In this context, AI transcription is not a substitute for human understanding, but rather a tool that enables access on a large scale, facilitating the analysis of vast archives that would otherwise remain inaccessible. However, this access comes with responsibilities: we must understand the sources of noise and recognise the forms that errors take. We must also build methods that account for their presence in the production of historical knowledge. In the SocFace project, we are learning to strike a balance between accuracy and scale, and between automation and expertise. The challenge is not to silence the machine's mistakes, but to learn to read through them with eyes open and minds alert.

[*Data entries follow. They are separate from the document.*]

Organism: Saccharomyces cerevisiae S288C
Source: Gene Ontology annotations
Aspect: biological process
Evidence codes: IBA biological aspect of ancestor; IMP mutant phenotype; IPI physical interaction

Genes annotated directly (2):
- ATG10 (E2-like conjugating enzyme): involved in, IMP PMID:10508157; IPI with ATG12 PMID:10508157; IPI with ATG7 PMID:10508157; IMP PMID:9759731
- ATG7 (Atg7p): involved in, IMP PMID:10233150; IBA

Further genes annotated to more specific terms (139):
AMA1, AOS1, APC1, APC11, APC2, APC4, APC5, APC9, APJ1, ASI1, ASI3, ASR1, ATS1, BRE1, BUL1, BUL2, CDC16, CDC20, CDC23, CDC26, CDC27, CDC34, CDC36, CDC4, CDC53,
CST9, CUL3, DAS1, DCN1, DEF1, DIA2, DMA1, DMA2, DOC1, DSC2, DSC3, ELP2, ELP6, ETP1, FAP1, FYV10, GMC2, GPB1, GRR1, HEL1, HEL2, HRD1, HRT1, HRT3, HUL4,
HUL5, IPA1, IRC20, ITT1, LEE1, LUG1, MAG2, MDM30, MET30, MMS2, MMS21, MND2, MOT2, MPE1, MUB1, NAM7, NCS2, NCS6, NFI1, NOT3, NOT5, PEX10, PEX12, PEX2, PEX4,
PFU1, PIB1, PRP19, RAD18, RAD28, RAD5, RAD6, RCR1, RFA1, RFA2, RFA3, RKR1, RMD5, RPL40A, RPL40B, RPS31, RSP5, RTT101, RUB1, SAF1, SAN1, SIZ1, SKP1, SKP2, SLX5,
SLX8, SMT3, SPO16, SPO22, SSA1, SSM4, SWM1, TOM1, TUL1, UBA1, UBA2, UBA3, UBA4, UBC1, UBC11, UBC12, UBC13, UBC4, UBC5, UBC6, UBC7, UBC8, UBC9, UBI4, UBR1,
UBR2, UBS1, UBX3, UCC1, UFD2, UFD4, UFO1, ULA1, UPF3, URE2, URM1, WSS1, YDR131C, ZIP2

GO term: protein modification by small protein conjugation
A protein modification process in which one or more groups of a small protein, such as ubiquitin or a ubiquitin-like protein, are covalently attached to a target protein.
Identifier: GO:0032446
Parent terms: is a protein modification by small protein conjugation or removal
Child terms with annotated genes: protein ubiquitination (113); protein sumoylation (15); protein urmylation (7); protein neddylation (6)
synchronous second division early emb
Caenorhabditis elegans, WormBase phenotype annotations

AB and P1 divide synchronously.

Identifier: WBPhenotype:0001123
Parent terms: is a relative cell cycle timing defective early emb

Genes whose perturbation gives this phenotype (19):
- air-1 (Aurora kinase): (RNAi) WBPaper00005599; (RNAi) WBPaper00003325
- gpr-1 (G-protein regulator 1): (RNAi) WBPaper00005599
- par-1 (Serine/threonine-protein kinase par-1): (allele) WBPaper00035176
- rsa-1 (Serine/threonine-protein phosphatase 2A regulatory subunit rsa-1): (RNAi) WBPaper00005599
- math-33 (Ubiquitin carboxyl-terminal hydrolase 7): (allele) WBPaper00041782
- puf-3 (PUM-HD domain-containing protein): (RNAi) WBPaper00005599
- par-5 (14-3-3 domain-containing protein;14-3-3-like protein 1): (allele) WBPaper00005079
- cyp-31A2 (CYtochrome P450 family): (RNAi) WBPaper00005599
- lrr-1 (PIF1/LRR1 pleckstrin homology domain-containing protein): (RNAi) WBPaper00005599
- gpr-2 (G-protein regulator 2): (RNAi) WBPaper00005599
- taf-5 (Transcription initiation factor TFIID subunit 5): (RNAi) WBPaper00005599
- mex-6 (Zinc finger protein mex-6): (RNAi) WBPaper00005599
- K07C11.11 (ncRNA): (RNAi) WBPaper00005599
- lin-5 (Spindle apparatus protein lin-5): (RNAi) WBPaper00005599
- hel-1 (Spliceosome RNA helicase DDX39B homolog): (RNAi) WBPaper00005599
- cye-1 (G1/S-specific cyclin-E): (RNAi) WBPaper00005599
- npp-1 (Nucleoporin Nup54 alpha-helical domain-containing protein): (RNAi) WBPaper00005599
- zyg-11 (Early embryogenesis protein zyg-11): (RNAi) WBPaper00005599
- atad-3 (ATPase family AAA domain-containing protein 3): (RNAi) WBPaper00005599
Organism: Homo sapiens
Source: ChEA3 tissue library, muscle
Content: genes co-expressed with the factor in samples of this tissue

Co-expressed genes (300):
ASH1L, KMT2C, SORBS1, ZBTB20, SETBP1, ARID1B, N4BP2L2, RALGAPA1, VPS13D, AFF1, UBN2, CRYBG3, INO80D, BICRAL, PHC3, CARINH, BRD10, DMD, KANSL1, ZNF248, MBNL1, MDM4, STARD9, NFIB, ELK4,
SLMAP, HLF, LRRC37A2, ANKRD12, HOOK3, ELF2, SYNPO2, VPS13C, MPV17L, LNPEP, RC3H1, PREX2, NHLRC2, GPATCH2L, ZC3H6, TUT4, USF3, ZNF407, BLTP1, NR3C2, AKAP9, BAZ2B, NBEA, ZNF652, USP24,
RALGAPA2, PCM1, MYO9A, HMCN2, PPP1R9A, KANSL1L, ARHGAP10, ANKAR, WDR7, RP11-213G2.3, SMARCA2, SMG1P1, BRWD1, ZNF782, ZNF33A, CEP350, FOXP2, PPM1L, SECISBP2, MARCHF6, UBR2, ZNF780B, CLASP1, DIP2C-AS1, ARL17B,
PPARGC1B, EPC1, LIFR, NCOR1, ABCA5, SMAD4, PIAS2, HERC1, MRTFB, HECTD4, SYNE2, MED13, NEB, ZBTB44, CNOT4, PDE4D, FOXN3, SOX6, TNRC6C, RORA, TDRD3, ZBTB16, ATG2B, HIPK3, SPARCL1,
CLASP2, VPS13A, ROCK2, ATXN7, MGAT4A, RP11-274B21.1, DDI2, MS4A6A, DOCK4, SYNE1, CLIP1, KIF1B, SVIL, PURA, PLEKHM3, SETD2, PER3, SPPL2A, MED13L, MKLN1, CH17-472G23.4, ABCA10, TNRC6B, ANKHD1, CDKAL1,
RIF1, ESR1, DNHD1, B3GALNT2, MBD5, RREB1, ACOX1, AC013461.1, FANCC, HECTD1, CMYA5, CIITA, FILIP1L, KAT6A, CEP68, INSR, NRDE2, ABCC9, ZNF33BP1, NPIPB4, TNRC6A, PER2, TMEM14EP, HYCC2, HELZ,
TCP11L2, PPM1A, ANK2, PRKAA2, MDN1, ZNF236, ATXN1, SNX13, GIGYF2, RP11-1023L17.1, PCMTD1, PYGO1, SHE, ZZEF1, ZNF91, SNRK, ZNF573, SPATA31G1, PCNX1, ZNF264, GTF2IRD2B, ACACB, SMG1P5, SMG1P4, HSPBAP1,
GCFC2, SPDYE16, SMG1, SLCO2B1, SPG11, USP15, TTN, FBXW7, KLHL24, BCLAF3, DYRK1A, SSH2, ZNF280D, KIAA1217, PTPRB, PTPN4, CLMN, PRDM2, KDM7A, RP11-568K15.1, CARD8, PIK3R1, SNX27, REV1, ATP8A1,
HDAC4, ARIH1, CPED1, ATF7IP, RICTOR, CHD9, MYCBP2, ZNF507, FGD4, GANC, TAF1, CLK4, HIVEP2, SMG1P3, TTBK2, FHIP1A, ATP8A2P2, ZXDC, AC002366.3, SENP6, OTUD7B, ZNF814, ZNF721, USP54, LRCH3,
ZBTB37, CFLAR, RAB11FIP1P1, DIAPH2, MTPAP, ATAD2B, SAR1B, MARF1, RMND5A, LRIG2, MORC3, TSPYL6, NCOA2, UBR3, PCDHGA8, TAS2R30, ABCA6, CXCR6, MLANA, VWA8, PCDHGB8P, DPH6, JAK2, ZMAT1, ZNF233,
PDE4DIP, NR2C2, TXNIP, MTMR10, ATOSA, DENND11, VWF, MLH3, TET2, NAIP, ZFYVE26, MSL2, PCF11, RAB21, SCAPER, HERC2P9, ZNF546, ZNF808, MYPN, LONP2, ZNF662, PDE7A, UBE3A, POLR2J3, LCOR,
AMOTL1, YTHDC2, USP31, AKAP6, RNF169, ICE2, USP47, THRB, TTC23, ANKRD36, ICA1L, CACUL1, KALRN, FBXO32, ZNF577, F8, FBXL4, ZNF44, ZNF552, AC069063.2, SOS2, VPS8, PALMD, SCAF8, KPNA4

Transcription factor: NFIA (nuclear factor I A)
# methionine metabolic process (GO:0006555)

Organism: Drosophila melanogaster
Source: FlyEnrichr library GO Biological Process GeneRIF Predicted zscore
Set type: genes predicted for the term from their co-expression with genes already linked to it

Genes (55):
polybromo, dom, Rme-8, SoYb, tor, msk, hyd, Nup358, Mondo, Girdin, hop, Mi-2, ebi, Ptp69D, pea, fs(1)M3, raptor, CycA, lola, smo, Tudor-SN, drosha, Nup153, gig, asp,
Tl, Gyc76C, Cp190, nito, E(bx), Top2, Cul1, sxc, Brca2, Sirt1, ago, Mvl, Pfas, ck, Mgtor, srl, fs(1)N, Chd1, for, Ctps, msl-1, rictor, l(2)gl, sl, Sfmbt,
Kdm5, elg1, Polr2A, chif, Ranbp21
Gene list: HIPK1-AS1
Species: Homo sapiens
Database: Enrichr library lncHUB lncRNA Co-Expression
Set type: genes whose expression correlates most with the named gene across public RNA-seq samples
Resource: https://amp.pharm.mssm.edu/lnchub/

Genes (100):
- AMT (aminomethyltransferase)
- RAB37 (RAB37, member RAS oncogene family)
- C17orf100 (chromosome 17 open reading frame 100)
- ARIH2OS (ARIH2 opposite strand lncRNA)
- NPIPB9 (nuclear pore complex interacting protein family member B9)
- ARMC5 (armadillo repeat containing 5)
- DUSP28 (dual specificity phosphatase 28)
- HEMK1 (HemK methyltransferase 1, mitochondrial release factors N(5)-glutamine)
- ZBTB25 (zinc finger and BTB domain containing 25)
- ATG16L2 (autophagy related 16 like 2)
- SPDYE3 (speedy/RINGO cell cycle regulator family member E3)
- SPDYE9 (speedy/RINGO cell cycle regulator family member E9)
- NICN1 (nicolin 1, tubulin polyglutamylase complex subunit)
- N4BP2L1 (NEDD4 binding protein 2 like 1)
- MYO18A (myosin XVIIIA)
- ALDH5A1 (aldehyde dehydrogenase 5 family member A1)
- IL27 (interleukin 27)
- ARRDC5 (arrestin domain containing 5)
- FAM229A (family with sequence similarity 229 member A)
- SAPCD1 (suppressor APC domain containing 1)
- NPIPB7 (nuclear pore complex interacting protein family member B7)
- NOXRED1 (NADP dependent oxidoreductase domain containing 1)
- LCAT (lecithin-cholesterol acyltransferase)
- NR1I3 (nuclear receptor subfamily 1 group I member 3)
- C3orf62 (chromosome 3 open reading frame 62)
- NUDCD2 (NudC domain containing 2)
- AP4B1 (adaptor related protein complex 4 subunit beta 1)
- NADK2 (NAD kinase 2, mitochondrial)
- STKLD1 (serine/threonine kinase like domain containing 1)
- APOC4 (apolipoprotein C4)
- TZMP1 (transition zone microprotein 1)
- GCSH (glycine cleavage system protein H)
- DLEC1 (DLEC1 cilia and flagella associated protein)
- TEX54 (testis expressed 54)
- IDNK (IDNK gluconokinase)
- NPIPB8 (nuclear pore complex interacting protein family member B8)
- MSH5-SAPCD1 (MSH5-SAPCD1 readthrough (NMD candidate))
- PCYT2 (phosphate cytidylyltransferase 2, ethanolamine)
- NSUN6 (NOP2/Sun RNA methyltransferase 6)
- SEC31B (SEC31 homolog B, COPII component)
- TTC32 (tetratricopeptide repeat domain 32)
- ADHFE1 (alcohol dehydrogenase iron containing 1)
- ACOT13 (acyl-CoA thioesterase 13)
- NUDT13 (nudix hydrolase 13)
- MST1 (macrophage stimulating 1)
- CDO1 (cysteine dioxygenase type 1)
- PIPOX (pipecolic acid and sarcosine oxidase)
- POLG2 (DNA polymerase gamma 2, accessory subunit)
- ACBD4 (acyl-CoA binding domain containing 4)
- PPP1R3E (protein phosphatase 1 regulatory subunit 3E)
- FRAT1 (FRAT regulator of Wnt signaling pathway 1)
- DNAH1 (dynein axonemal heavy chain 1)
- SMIM8 (small integral membrane protein 8)
- TMEM170B (transmembrane protein 170B)
- C22orf15 (chromosome 22 open reading frame 15)
- NAA80 (N-alpha-acetyltransferase 80, NatH catalytic subunit)
- PEX11G (peroxisomal biogenesis factor 11 gamma)
- NUDT6 (nudix hydrolase 6)
- KYAT1 (kynurenine aminotransferase 1)
- FUOM (fucose mutarotase)
- HINT2 (histidine triad nucleotide binding protein 2)
- PSTK (phosphoseryl-tRNA kinase)
- HMGCL (3-hydroxy-3-methylglutaryl-CoA lyase)
- MSH5 (mutS homolog 5)
- SPDYE8 (speedy/RINGO cell cycle regulator family member E8)
- FMC1 (formation of mitochondrial complex V assembly factor 1)
- TMEM42 (transmembrane protein 42)
- TCAIM (T cell activation inhibitor, mitochondrial)
- RGS18 (regulator of G protein signaling 18)
- PGBD4 (piggyBac transposable element derived 4)
- KLF15 (KLF transcription factor 15)
- GCDH (glutaryl-CoA dehydrogenase)
- DNHD1 (dynein heavy chain domain 1)
- ARL17B (ARF like GTPase 17B)
- SLC27A5 (solute carrier family 27 member 5)
- TPPP2 (tubulin polymerization promoting protein family member 2)
- QTGAL (queuosine-tRNA galactosyltransferase)
- DCXR (dicarbonyl and L-xylulose reductase)
- FAM228B (family with sequence similarity 228 member B)
- C11orf71 (chromosome 11 open reading frame 71)
- ERMARD (ER membrane associated RNA degradation)
- PXMP2 (peroxisomal membrane protein 2)
- PEAK3 (PEAK family member 3)
- CD160 (CD160 molecule)
- NPIPB6 (nuclear pore complex interacting protein family member B6)
- NUDT7 (nudix hydrolase 7)
- TCEANC2 (transcription elongation factor A N-terminal and central domain containing 2)
- HSPB9 (heat shock protein family B (small) member 9)
- APOC1 (apolipoprotein C1)
- CA5A (carbonic anhydrase 5A)
- CCL16 (C-C motif chemokine ligand 16)
- YPEL1 (yippee like 1)
- NPB (neuropeptide B)
- ZCWPW1 (zinc finger CW-type and PWWP domain containing 1)
- ANKRD13C-DT (ANKRD13C divergent transcript)
- ANKRD24 (ankyrin repeat domain 24)
- GAMT (guanidinoacetate N-methyltransferase)
- TSSK3 (testis specific serine kinase 3)
- ARL17A (ARF like GTPase 17A)
- ABHD1 (abhydrolase domain containing 1)
GO term: sodium-dependent organic cation transport
Species: Homo sapiens
Database: Gene Ontology annotations
Description: The directed, sodium-dependent, movement of organic cations into, out of or within a cell, or between cells, by means of some agent such as a transporter or pore.
Identifier: GO:0070715
Parent terms: is a transmembrane transport
Aspect: biological process
Evidence codes: IDA direct assay

Genes annotated directly (1):
- SLC22A5 (solute carrier family 22 member 5): involved in, IDA PMID:15238359; IDA PMID:18005709; IDA PMID:9685390
Organism: Homo sapiens
Source: Rat Genome Database disease ontology annotations
Evidence codes: IAGP association of genotype and phenotype

Genes annotated directly (1):
- NTRK2 (neurotrophic receptor tyrosine kinase 2): IAGP from ClinVar; IAGP from OMIM; IAGP from ClinVar PMID:25741868

Disease: developmental and epileptic encephalopathy 58
A developmental and epileptic encephalopathy characterized by onset in the first days or months of life of infantile spasms and refractory seizures, global developmental delay, and impaired intellectual development that has material basis in heterozygous mutation in the NTRK2 gene on chromosome 9q21.
Identifier: DOID:0080285
Synonyms: DEE58; early infantile epileptic encephalopathy 58; EIEE58
Parent terms: is a early infantile epileptic encephalopathy; is a autosomal dominant disease; is a developmental and epileptic encephalopathy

[1] Nockels, J., Gooding, P., & Terras, M. (2024). The implications of handwritten text recognition for accessing the past at scale. Journal of Documentation, 80(7), 148-167.
[2] Boillet, M., Tarride, S., Schneider, Y., Abadie, B., Kesztenbaum, L. & Kermorvant, C.(2024). The Socface Project: Large-Scale Collection, Processing, and Analysis of a Century of French Censuses. In Document Analysis and Recognition. LNCS, vol 14806.
[3] Hwang, Sam Il Myoung, and Munir Squires (2024). Linked Samples and Measurement Error in Historical US Census Data. Explorations in Economic History 93 (July):101579.